Extracted records below:

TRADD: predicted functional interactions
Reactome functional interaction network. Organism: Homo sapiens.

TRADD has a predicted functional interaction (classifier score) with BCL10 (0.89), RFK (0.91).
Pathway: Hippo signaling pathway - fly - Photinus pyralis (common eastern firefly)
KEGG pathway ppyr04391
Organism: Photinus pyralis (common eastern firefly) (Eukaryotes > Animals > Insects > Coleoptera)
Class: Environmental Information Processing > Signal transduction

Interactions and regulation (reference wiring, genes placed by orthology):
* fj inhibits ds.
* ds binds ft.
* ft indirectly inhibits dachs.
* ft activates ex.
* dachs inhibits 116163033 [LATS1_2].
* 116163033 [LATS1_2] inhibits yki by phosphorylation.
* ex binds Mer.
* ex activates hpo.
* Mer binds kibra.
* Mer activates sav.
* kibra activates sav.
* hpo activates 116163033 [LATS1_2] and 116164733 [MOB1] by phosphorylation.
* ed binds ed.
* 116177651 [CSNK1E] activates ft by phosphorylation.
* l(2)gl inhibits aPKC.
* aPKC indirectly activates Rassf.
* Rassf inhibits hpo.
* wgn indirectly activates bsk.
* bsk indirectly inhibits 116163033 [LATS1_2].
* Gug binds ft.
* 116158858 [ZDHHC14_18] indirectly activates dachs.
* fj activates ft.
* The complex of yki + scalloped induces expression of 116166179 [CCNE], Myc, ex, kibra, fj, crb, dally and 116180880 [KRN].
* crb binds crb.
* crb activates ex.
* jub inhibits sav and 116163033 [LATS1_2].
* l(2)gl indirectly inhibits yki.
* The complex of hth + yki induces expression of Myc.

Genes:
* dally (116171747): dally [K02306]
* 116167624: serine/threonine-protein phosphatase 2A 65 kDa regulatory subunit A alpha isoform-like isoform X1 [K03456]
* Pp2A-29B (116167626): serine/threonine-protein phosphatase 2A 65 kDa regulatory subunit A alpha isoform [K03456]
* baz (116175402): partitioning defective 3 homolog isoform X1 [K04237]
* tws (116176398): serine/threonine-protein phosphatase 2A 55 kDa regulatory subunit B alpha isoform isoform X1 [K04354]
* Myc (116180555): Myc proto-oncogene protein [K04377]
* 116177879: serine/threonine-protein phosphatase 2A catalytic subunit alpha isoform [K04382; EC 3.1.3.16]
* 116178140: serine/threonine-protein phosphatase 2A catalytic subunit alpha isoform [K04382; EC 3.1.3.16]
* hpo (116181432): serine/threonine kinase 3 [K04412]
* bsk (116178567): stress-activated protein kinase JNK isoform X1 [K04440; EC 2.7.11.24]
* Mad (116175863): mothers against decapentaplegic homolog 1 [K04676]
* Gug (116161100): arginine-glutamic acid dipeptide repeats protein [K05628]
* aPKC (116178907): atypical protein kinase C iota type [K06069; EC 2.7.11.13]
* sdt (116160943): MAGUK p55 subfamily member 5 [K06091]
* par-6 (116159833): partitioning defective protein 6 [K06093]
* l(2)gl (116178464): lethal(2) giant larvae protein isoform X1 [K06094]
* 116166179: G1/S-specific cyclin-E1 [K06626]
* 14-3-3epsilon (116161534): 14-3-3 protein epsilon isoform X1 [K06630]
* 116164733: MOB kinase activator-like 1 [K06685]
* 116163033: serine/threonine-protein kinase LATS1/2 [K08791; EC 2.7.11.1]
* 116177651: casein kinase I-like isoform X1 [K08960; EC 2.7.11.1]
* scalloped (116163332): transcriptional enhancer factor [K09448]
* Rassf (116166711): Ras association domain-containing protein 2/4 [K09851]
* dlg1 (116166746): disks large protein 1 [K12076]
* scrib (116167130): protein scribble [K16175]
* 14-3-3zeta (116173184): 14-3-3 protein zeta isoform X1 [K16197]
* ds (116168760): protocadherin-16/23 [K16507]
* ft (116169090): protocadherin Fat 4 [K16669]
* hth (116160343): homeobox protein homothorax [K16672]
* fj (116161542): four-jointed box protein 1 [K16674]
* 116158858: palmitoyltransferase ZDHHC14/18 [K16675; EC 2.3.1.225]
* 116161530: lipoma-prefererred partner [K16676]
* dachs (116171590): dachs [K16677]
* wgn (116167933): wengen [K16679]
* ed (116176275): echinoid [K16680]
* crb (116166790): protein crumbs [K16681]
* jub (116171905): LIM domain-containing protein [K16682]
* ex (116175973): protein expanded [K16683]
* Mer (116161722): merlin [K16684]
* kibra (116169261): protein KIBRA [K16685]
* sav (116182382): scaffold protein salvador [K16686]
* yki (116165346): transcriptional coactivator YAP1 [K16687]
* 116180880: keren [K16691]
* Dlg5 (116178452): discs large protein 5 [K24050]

End of Extracted records.

→ **Description of the task**
Check each line above for the string "large", then copy the ones that have it.

→ **Reply**
* dlg1 (116166746): disks large protein 1 [K12076]
* Dlg5 (116178452): discs large protein 5 [K24050]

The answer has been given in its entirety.